*** Opening of RECORDS SHOWN ***

# Nitrogen metabolism - Corynebacterium provencense
KEGG pathway cpre00910
Organism: Corynebacterium provencense (Prokaryotes > Bacteria > Actinomycetota > Corynebacterium)
Class: Metabolism > Energy metabolism

[Reactions]
- Nitrite => Ammonia. Ammonia + 3 NAD+ + 2 H2O <=> Nitrite + 3 NADH + 3 H+ (R00787, EC 1.7.1.15). Catalysed by nitrite reductase (NADH) large subunit: nasD (Csp1_06160); nitrite reductase (NADH) small subunit: nirD (Csp1_06150).
- Ammonia => L-Glutamine. ATP + L-Glutamate + Ammonia <=> ADP + Orthophosphate + L-Glutamine (R00253, EC 6.3.1.2). Catalysed by glutamine synthetase: glnA_1 (Csp1_16950), glnA_2 (Csp1_17160).
- L-Glutamate <=> Ammonia. L-Glutamate + NADP+ + H2O <=> 2-Oxoglutarate + Ammonia + NADPH + H+ (R00248, EC 1.4.1.13, 1.4.1.4). Catalysed by glutamate dehydrogenase (NADP+): gdh (Csp1_11380); glutamate synthase (NADPH) large chain: gltA (Csp1_13630), gltB (Csp1_25850); glutamate synthase (NADPH) small chain: gltD (Csp1_25840).
- L-Glutamine => L-Glutamate. 2 L-Glutamate + NADP+ <=> L-Glutamine + 2-Oxoglutarate + NADPH + H+ (R00114, EC 1.4.1.13). Catalysed by glutamate synthase (NADPH) large chain: gltA, gltB; glutamate synthase (NADPH) small chain: gltD.
- CO2 => HCO3-. HCO3- + H+ <=> CO2 + H2O (R10092, EC 4.2.1.1). Catalysed by carbonic anhydrase: cynT (Csp1_22370).
- 2-Nitropropane => Nitrite. Ethylnitronate + Oxygen + Reduced FMN <=> Acetaldehyde + Nitrite + FMN + H2O (R00025, EC 1.13.12.16). Catalysed by nitronate monooxygenase: Csp1_03520.

[Other genes on the map]
- narK (Csp1_06180): Nitrate/nitrite transporter NarK [K02575]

*** Close of RECORDS SHOWN ***

TASK REQUIREMENTS » Using the records above, filter out every line that lacks the string "metabolism" and copy the rest.

RESULT OF THIS TASK »
# Nitrogen metabolism - Corynebacterium provencense
Class: Metabolism > Energy metabolism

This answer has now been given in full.